Quando há o tombamento definitivo, que se inscreve em caráter definitivo no Livro do Tombo, se esgota a via administrativa, então somente ajuizando uma ação específica para tentar anular o ato administrativo do Iphan.

Veja que sempre é preciso providenciar a defesa administrativa (sem custas judiciais e honorários advocatícios) na chamada fase provisória do tombamento, aquela que transcorre no prazo da impugnação, depois de o proprietário ser notificado.

Cada município tem a sua legislação específica, por isso esses entes públicos (Iphan e Prefeitura) “se conversam” ao longo do processo. O tombamento implica em consequências práticas, como o registro imobiliário no cartório do município, irá constar a restrição na matrícula sobre o tombamento e a data definitiva.

Em regra, o tombamento não gera direito à indenização ao proprietário, salvo se houver prova que tal ato gerou prejuízo àquele.
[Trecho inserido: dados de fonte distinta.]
Paper: PMC6482314
Gene lists read by software from the paper's tables and supplementary files (Rummagene). Names were converted to human gene symbols, whatever the organism studied; row order is not kept.

Column: main.nxml--Gene_symbol
Caption: Table showing the significantly (P-value = 0.05; min. fold-change of 2) regulated proteins under the influence of the Mg extracts (Mg-10Gd, Mg-2Ag and Pure-Mg). Data express the fold change of expression (as log10) based on the mean values of the biological replicates normalised to the control. For proteins that were not found in either group, no fold change could be determined. A log10-fold change of > 1 or < -1 was assumed in that case, reflecting an increase or decrease in protein intensity of more than 10-fold. Official protein names and symbols (Uniprot-HGNC) as well as synonyms (in grey) are listedMg-2AgAPODPLGC4BPAIGHG1IGHA1CPIGKCGCC3IGHMPON1APOA4TNCAPOESAA4APOMTTRAPOA2HPXIGHG2HPRAPOC3NID2A1BGITIH1KNG1AEBP1PLIN2APOL1TINAGL1GPX3C1QCORM2APOC1F12SERPINC1HTRA1APCSICAM1SERPINA3SERPINE2REXO2MLECGPLD1PGRMC1VTNSERPINA1FAM129BANGPTL4TARDBPFBN1PTGS2LCATAPOBQARSSFXN3APOA1ALBHPTFTGFBISOD2ANPEPCOL4A2FN1HSPG2UQCRC1UQCRC2A2MSTOML2GSNCOL6A3ERO1ACOL6A2VDAC1PHBITGAVPHB2HEXBDNAJB11FHATP5C1ECH1DLSTATP5OHIST1H2BLCOL6A1ACAA2MDH2ATP5BHIST1H4ACHMP4BHIST2H2BEITGA2NT5EBASP1GOT2GLUD1KRT9MAP9CRYABTMED9NUCB1SSR4HIST1H2AJLAMP1PGK1HLA-AHSPE1PYCR1PSMD14NONOHMGA1TMED10FAPP4HA1C1QBPERLIN2SSR1TMOD3PLOD2MVPTHBS1HSPD1IKBIPATP5A1ATP5F1ATL3BSGAPMAPH2AFYPLOD1COX4I1DARSITGA5EIF2S2BLMHFKBP1ASERBP1YBX3AKAP12YWHAESTIP1ZYXDBIMYL9KRT7LGALS3CALM1MTPNTPM4YWHAZMDH1MAP4PARK7CSRP1ACTN4PPA1AFPAHNAKPLS3GARSFLNCRNH1CAPN2PDLIM3RPL10ASLC3A2CALD1GDI2LDHBFLNABCAT1AARSPGM1CSRTN4EIF3DIPO5FERMT2PRDX6NARSTXNRD1EZRTXNTUFMCDC37KRT8KRT18EIF3CSRMPTX3COL1A1PAWRLIMA1TAGLNPDCD5EHD2HARSPEBP1LASP1PDLIM5CTNNA1TPD52L2HSPB6EIF4G1LMO7RRBP1TXNDC17TBCAPSAT1ASNSGLSCNN1KRT19HBA1TMED7GDI1ALDH18A1CSTBALDH1L2YWHABLTFCAPN1LXNFHL1NEXNORM1SRSF6KTN1PGLSARL1PPP1R12ASYNPO2GLRX3NSFL1CCIRBPHNRNPDLPCK2DESSYNE1S100A9UBE2N
Genes (236): A1BG A2M AARS1 ACAA2 ACTN4 AEBP1 AFP AHNAK AKAP12 ALB ALDH18A1 ALDH1L2 ANGPTL4 ANPEP APCS APMAP APOA1 APOA2 APOA4 APOB APOC1 APOC3 APOD APOE APOL1 APOM ARL1 ASNS ATL3 ATP5F1A ATP5F1B ATP5F1C ATP5PB ATP5PO BASP1 BCAT1 BLMH BSG C1QBP C1QC C3 C4BPA CALD1 CALM1 CAPN1 CAPN2 CDC37 CHMP4B CIRBP CNN1 COL1A1 COL4A2 COL6A1 COL6A2 COL6A3 COX4I1 CP CRYAB CS CSRP1 CSTB CTNNA1 DARS1 DBI DES DLST DNAJB11 ECH1 EHD2 EIF2S2 EIF3C EIF3D EIF4G1 ERLIN2 ERO1A EZR F12 FAP FBN1 FERMT2 FH FHL1 FKBP1A FLNA FLNC FN1 GC GDI1 GDI2 GLRX3 GLS GLUD1 GOT2 GPLD1 GPX3 GSN H2AC14 H2BC13 H2BC21 H4C1 HARS1 HBA1 HEXB HLA-A HMGA1 HNRNPDL HP HPR HPX HSPB6 HSPD1 HSPE1 HSPG2 HTRA1 ICAM1 IKBIP IPO5 ITGA2 ITGA5 ITGAV ITIH1 KNG1 KRT18 KRT19 KRT7 KRT8 KRT9 KTN1 LAMP1 LASP1 LCAT LDHB LGALS3 LIMA1 LMO7 LTF LXN MACROH2A1 MAP4 MAP9 MDH1 MDH2 MLEC MTPN MVP MYL9 NARS1 NEXN NIBAN2 NID2 NONO NSFL1C NT5E NUCB1 ORM1 ORM2 P4HA1 PARK7 PAWR PCK2 PDCD5 PDLIM3 PDLIM5 PEBP1 PGK1 PGLS PGM1 PGRMC1 PHB1 PHB2 PLG PLIN2 PLOD1 PLOD2 PLS3 PON1 PPA1 PPP1R12A PRDX6 PSAT1 PSMD14 PTGS2 PTX3 PYCR1 REXO2 RNH1 RPL10A RRBP1 RTN4 S100A9 SAA4 SERBP1 SERPINA1 SERPINA3 SERPINC1 SERPINE2 SFXN3 SLC3A2 SOD2 SRM SRSF6 SSR1 SSR4 STIP1 STOML2 SYNE1 SYNPO2 TAGLN TARDBP TBCA TF TGFBI THBS1 TINAGL1 TMED10 TMED7 TMED9 TMOD3 TNC TPD52L2 TPM4 TTR TUFM TXN TXNDC17 TXNRD1 UBE2N UQCRC1 UQCRC2 VDAC1 VTN YBX3 YWHAB YWHAE YWHAZ ZYX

Ainda poderá ocorrer indenização se o proprietário não tiver condições de arcar com o custo da conservação e reparação. Neste caso, deverá comunicar o fato ao Iphan.

Como técnica de defesa na ação judicial, procure identificar se todos os procedimentos legais foram cumpridos pelo Iphan, e se o estudo das características históricas não pode ser controvertido.
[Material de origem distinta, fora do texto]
Paper: PMC9931303
Gene lists read by software from the paper's tables and supplementary files (Rummagene). Names were converted to human gene symbols, whatever the organism studied; row order is not kept.

Column: pdig.0000007.s003.docx-0-Gene_identifier
Caption: **S2 Table**  Top 25 proteins included in the machine learning model, ordered by their estimated ‘relevance’ scores (Methods).Red writing indicates proteins involved in the complement system. Blue writing indicates proteins involved in coagulation.(DOCX)  Click here for additional data file
Genes (25): SERPING1 SHBG F11 PF4 C1QC F5 F2 B2M C5 SERPINA1 TTR C1QA F12 VWF C4B PLG TFRC KLKB1 AHSG F10 LPA SERPINC1 C1QB A2M HPX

Participei de uma Ação Civil Pública de um tombamento de uma casa antiga, no centro de Florianópolis, que hoje está aguardando o julgamento da Apelação, a ser apreciada pelos desembargadores do Tribunal Regional Federal, em Porto Alegre.

Nesse caso aconteceu que o Iphan notificou o vizinho do proprietário, e muitos anos depois o dono do imóvel descobriu que ele estava tombado, ao pedir um alvará de construção, na Prefeitura – teve o pedido negado.

Numa análise jurídica, observa-se que faltou um elemento essencial no ato desse tombamento, que é a concessão de prazo de defesa do proprietário e a sua manifestação. Isso é uma causa de nulidade processual absoluta, que pode invalidar toda a ação e procedimento do tombamento.